__ACTIVITY__
Will you return, word for word, only the lines from the top of the data below down to and including the one with "1. HMR_4315, EC 1.1.1.14"?

__GIVEN RECORDS__
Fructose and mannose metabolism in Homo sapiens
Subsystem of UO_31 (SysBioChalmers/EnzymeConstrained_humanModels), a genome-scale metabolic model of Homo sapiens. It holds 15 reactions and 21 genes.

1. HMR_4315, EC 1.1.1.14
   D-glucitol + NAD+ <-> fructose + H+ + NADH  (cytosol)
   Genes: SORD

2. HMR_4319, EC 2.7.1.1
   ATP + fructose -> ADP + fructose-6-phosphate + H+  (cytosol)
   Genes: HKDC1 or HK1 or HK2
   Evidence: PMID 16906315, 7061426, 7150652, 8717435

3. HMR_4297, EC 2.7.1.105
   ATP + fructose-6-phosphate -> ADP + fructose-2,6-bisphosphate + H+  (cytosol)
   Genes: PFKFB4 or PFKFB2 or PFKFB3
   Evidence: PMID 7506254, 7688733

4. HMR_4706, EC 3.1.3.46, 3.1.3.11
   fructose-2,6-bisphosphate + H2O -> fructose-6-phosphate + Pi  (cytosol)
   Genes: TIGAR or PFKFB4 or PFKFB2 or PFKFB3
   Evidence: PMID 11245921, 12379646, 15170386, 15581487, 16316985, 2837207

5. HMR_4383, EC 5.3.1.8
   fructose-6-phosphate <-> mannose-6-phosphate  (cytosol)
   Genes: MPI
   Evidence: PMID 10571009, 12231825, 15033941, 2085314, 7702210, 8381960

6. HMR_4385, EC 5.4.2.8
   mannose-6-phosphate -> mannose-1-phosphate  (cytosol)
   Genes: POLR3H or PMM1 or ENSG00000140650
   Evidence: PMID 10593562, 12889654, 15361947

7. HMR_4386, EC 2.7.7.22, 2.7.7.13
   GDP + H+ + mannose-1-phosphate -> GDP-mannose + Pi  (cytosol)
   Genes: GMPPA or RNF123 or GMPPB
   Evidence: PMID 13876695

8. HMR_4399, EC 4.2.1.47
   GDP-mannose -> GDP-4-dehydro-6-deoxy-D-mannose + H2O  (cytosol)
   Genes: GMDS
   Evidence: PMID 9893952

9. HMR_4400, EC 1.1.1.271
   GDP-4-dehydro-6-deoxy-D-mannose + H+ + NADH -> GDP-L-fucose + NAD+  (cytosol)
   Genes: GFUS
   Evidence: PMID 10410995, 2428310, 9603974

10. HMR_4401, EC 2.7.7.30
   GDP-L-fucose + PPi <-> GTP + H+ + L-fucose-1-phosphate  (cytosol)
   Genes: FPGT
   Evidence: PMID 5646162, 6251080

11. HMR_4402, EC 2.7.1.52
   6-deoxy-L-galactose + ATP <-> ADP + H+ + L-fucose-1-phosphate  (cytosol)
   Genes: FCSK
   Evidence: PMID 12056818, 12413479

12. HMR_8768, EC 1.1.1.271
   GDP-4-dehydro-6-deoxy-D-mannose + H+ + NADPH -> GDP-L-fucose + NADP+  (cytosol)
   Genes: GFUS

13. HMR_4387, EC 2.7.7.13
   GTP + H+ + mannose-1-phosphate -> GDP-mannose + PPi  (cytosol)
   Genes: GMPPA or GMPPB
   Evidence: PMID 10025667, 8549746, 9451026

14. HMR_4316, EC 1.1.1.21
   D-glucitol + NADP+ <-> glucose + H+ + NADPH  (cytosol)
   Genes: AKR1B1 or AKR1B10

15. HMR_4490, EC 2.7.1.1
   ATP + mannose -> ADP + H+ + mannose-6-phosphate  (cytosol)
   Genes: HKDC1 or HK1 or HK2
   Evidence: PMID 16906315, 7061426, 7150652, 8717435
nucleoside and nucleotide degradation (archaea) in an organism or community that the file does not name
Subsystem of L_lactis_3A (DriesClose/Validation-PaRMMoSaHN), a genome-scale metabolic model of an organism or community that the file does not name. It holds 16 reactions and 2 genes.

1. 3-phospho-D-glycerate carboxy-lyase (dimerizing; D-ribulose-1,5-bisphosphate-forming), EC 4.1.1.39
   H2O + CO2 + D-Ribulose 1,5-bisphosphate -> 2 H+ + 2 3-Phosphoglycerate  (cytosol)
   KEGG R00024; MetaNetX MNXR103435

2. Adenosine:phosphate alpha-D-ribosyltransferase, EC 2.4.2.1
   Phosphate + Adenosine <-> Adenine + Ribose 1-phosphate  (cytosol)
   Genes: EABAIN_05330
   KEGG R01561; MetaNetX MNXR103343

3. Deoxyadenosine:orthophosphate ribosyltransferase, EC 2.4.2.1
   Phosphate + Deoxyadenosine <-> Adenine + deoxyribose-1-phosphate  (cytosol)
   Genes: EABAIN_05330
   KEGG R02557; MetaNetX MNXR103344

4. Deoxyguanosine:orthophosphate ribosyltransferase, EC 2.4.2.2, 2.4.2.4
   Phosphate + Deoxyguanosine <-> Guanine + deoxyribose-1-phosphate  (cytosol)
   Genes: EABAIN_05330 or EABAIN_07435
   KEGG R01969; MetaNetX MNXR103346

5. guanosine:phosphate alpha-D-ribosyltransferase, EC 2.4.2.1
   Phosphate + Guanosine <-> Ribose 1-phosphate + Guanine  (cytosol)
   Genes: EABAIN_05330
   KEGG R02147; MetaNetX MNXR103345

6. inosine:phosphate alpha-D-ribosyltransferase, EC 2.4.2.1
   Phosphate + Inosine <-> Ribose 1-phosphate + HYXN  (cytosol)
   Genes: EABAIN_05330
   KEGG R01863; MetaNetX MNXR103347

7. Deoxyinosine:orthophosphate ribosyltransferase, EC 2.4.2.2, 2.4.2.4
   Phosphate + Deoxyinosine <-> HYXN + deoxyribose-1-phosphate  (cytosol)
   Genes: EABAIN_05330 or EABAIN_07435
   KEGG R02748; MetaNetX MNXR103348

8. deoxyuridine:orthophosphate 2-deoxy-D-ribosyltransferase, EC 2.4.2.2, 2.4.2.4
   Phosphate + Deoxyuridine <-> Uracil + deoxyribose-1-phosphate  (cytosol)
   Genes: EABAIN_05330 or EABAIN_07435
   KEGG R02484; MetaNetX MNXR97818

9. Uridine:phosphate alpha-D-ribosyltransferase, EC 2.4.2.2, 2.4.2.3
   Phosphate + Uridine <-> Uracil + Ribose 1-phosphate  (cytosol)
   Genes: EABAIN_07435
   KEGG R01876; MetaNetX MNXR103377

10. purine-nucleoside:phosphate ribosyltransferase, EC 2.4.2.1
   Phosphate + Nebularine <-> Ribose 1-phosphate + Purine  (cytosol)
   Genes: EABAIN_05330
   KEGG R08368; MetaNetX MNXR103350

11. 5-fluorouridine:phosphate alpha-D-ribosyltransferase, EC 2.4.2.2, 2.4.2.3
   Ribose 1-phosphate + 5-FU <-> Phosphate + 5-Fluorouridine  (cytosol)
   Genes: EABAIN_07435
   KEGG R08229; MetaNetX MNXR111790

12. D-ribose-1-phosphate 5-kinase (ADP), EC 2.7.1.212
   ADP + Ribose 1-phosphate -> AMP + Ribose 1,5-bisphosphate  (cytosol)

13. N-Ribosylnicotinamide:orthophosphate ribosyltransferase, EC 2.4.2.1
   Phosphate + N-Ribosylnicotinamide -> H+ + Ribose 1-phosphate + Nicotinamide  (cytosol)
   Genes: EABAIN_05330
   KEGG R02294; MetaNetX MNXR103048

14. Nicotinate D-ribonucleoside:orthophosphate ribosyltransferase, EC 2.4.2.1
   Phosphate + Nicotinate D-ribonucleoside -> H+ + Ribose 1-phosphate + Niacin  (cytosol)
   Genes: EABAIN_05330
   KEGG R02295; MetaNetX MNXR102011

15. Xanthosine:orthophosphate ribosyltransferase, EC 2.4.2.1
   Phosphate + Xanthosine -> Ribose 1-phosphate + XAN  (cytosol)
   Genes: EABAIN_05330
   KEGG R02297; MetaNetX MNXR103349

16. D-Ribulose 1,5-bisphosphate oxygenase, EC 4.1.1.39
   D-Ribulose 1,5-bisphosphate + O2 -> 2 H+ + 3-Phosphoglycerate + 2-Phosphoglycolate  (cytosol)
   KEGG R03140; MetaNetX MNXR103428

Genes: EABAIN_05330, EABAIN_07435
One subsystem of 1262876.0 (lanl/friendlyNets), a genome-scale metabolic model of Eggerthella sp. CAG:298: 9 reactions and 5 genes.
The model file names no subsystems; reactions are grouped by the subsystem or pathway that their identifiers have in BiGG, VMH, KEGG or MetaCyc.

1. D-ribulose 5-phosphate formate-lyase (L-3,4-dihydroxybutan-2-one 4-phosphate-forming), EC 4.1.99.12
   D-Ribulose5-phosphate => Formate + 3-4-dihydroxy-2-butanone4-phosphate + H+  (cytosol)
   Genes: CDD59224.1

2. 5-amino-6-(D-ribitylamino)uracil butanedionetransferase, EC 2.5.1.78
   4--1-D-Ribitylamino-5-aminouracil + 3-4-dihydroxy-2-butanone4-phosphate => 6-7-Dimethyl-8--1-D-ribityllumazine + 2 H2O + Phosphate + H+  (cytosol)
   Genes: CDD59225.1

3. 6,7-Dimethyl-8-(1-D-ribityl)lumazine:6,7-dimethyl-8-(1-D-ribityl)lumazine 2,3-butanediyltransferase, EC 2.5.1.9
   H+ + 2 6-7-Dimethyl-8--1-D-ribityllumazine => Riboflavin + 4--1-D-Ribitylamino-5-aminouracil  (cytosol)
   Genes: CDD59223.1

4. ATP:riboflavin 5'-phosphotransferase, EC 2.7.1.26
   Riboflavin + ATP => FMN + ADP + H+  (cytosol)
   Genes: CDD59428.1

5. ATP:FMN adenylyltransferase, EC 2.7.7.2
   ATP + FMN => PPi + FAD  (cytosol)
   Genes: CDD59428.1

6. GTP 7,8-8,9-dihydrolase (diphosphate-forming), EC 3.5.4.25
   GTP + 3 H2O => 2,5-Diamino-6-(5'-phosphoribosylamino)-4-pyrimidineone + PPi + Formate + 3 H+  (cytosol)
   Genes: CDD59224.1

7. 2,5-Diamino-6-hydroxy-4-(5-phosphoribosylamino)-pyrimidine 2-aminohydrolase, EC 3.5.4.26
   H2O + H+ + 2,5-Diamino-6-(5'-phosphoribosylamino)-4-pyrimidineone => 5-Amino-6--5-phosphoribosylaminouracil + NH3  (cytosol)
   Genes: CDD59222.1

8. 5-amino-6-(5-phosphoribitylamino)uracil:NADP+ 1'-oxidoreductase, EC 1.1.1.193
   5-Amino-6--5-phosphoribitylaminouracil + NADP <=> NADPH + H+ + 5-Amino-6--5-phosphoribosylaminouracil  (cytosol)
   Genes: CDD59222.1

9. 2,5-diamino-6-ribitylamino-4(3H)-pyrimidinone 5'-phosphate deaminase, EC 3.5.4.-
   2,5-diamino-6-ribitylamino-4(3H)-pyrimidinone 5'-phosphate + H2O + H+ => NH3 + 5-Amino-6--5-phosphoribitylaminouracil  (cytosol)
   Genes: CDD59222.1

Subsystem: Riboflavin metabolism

__TASK RESPONSE__
Fructose and mannose metabolism in Homo sapiens
Subsystem of UO_31 (SysBioChalmers/EnzymeConstrained_humanModels), a genome-scale metabolic model of Homo sapiens. It holds 15 reactions and 21 genes.

1. HMR_4315, EC 1.1.1.14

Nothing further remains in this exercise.